### INFORMATION SHOWN ###
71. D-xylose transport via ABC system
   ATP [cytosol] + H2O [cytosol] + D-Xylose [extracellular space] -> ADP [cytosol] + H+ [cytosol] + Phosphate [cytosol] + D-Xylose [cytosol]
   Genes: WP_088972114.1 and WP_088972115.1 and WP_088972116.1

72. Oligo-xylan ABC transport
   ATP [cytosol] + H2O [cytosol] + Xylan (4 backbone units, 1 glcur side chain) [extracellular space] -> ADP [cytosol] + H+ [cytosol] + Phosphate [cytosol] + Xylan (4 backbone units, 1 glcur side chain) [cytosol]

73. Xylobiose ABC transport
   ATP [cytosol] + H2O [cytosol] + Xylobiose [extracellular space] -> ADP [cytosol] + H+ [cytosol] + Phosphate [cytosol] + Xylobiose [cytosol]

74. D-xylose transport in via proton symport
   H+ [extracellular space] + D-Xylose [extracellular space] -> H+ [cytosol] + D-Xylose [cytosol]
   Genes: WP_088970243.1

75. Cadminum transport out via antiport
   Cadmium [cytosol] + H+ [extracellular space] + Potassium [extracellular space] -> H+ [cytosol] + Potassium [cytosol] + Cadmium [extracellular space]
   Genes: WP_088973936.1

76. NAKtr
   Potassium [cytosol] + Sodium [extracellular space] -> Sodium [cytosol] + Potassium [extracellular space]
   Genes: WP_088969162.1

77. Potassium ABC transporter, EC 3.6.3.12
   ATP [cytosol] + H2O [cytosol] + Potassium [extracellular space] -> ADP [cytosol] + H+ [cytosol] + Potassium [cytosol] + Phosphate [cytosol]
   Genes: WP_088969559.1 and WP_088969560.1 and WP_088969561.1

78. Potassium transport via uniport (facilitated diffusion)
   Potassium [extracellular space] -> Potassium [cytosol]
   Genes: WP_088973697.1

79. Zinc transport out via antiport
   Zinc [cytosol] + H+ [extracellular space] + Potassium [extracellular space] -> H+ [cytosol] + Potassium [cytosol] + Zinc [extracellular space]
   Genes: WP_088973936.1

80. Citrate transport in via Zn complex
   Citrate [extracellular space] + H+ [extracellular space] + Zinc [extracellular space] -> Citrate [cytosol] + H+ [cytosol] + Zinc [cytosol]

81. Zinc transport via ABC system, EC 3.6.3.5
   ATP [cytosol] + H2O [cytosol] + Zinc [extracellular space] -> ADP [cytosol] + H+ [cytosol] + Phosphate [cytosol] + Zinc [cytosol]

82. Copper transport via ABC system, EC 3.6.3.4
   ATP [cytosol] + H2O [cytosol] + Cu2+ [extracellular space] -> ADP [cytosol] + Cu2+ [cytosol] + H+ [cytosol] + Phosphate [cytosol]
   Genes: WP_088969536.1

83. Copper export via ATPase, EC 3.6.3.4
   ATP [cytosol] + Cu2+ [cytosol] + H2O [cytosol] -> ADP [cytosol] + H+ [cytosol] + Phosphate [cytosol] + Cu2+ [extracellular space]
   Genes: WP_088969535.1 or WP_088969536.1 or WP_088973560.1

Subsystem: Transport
###
THE TASK: Repeat only the lines above, from the first line of the entries through the line that contains "Genes: WP_088970243.1", including both ends.

REPLY TO THE EXERCISE:
71. D-xylose transport via ABC system
   ATP [cytosol] + H2O [cytosol] + D-Xylose [extracellular space] -> ADP [cytosol] + H+ [cytosol] + Phosphate [cytosol] + D-Xylose [cytosol]
   Genes: WP_088972114.1 and WP_088972115.1 and WP_088972116.1

72. Oligo-xylan ABC transport
   ATP [cytosol] + H2O [cytosol] + Xylan (4 backbone units, 1 glcur side chain) [extracellular space] -> ADP [cytosol] + H+ [cytosol] + Phosphate [cytosol] + Xylan (4 backbone units, 1 glcur side chain) [cytosol]

73. Xylobiose ABC transport
   ATP [cytosol] + H2O [cytosol] + Xylobiose [extracellular space] -> ADP [cytosol] + H+ [cytosol] + Phosphate [cytosol] + Xylobiose [cytosol]

74. D-xylose transport in via proton symport
   H+ [extracellular space] + D-Xylose [extracellular space] -> H+ [cytosol] + D-Xylose [cytosol]
   Genes: WP_088970243.1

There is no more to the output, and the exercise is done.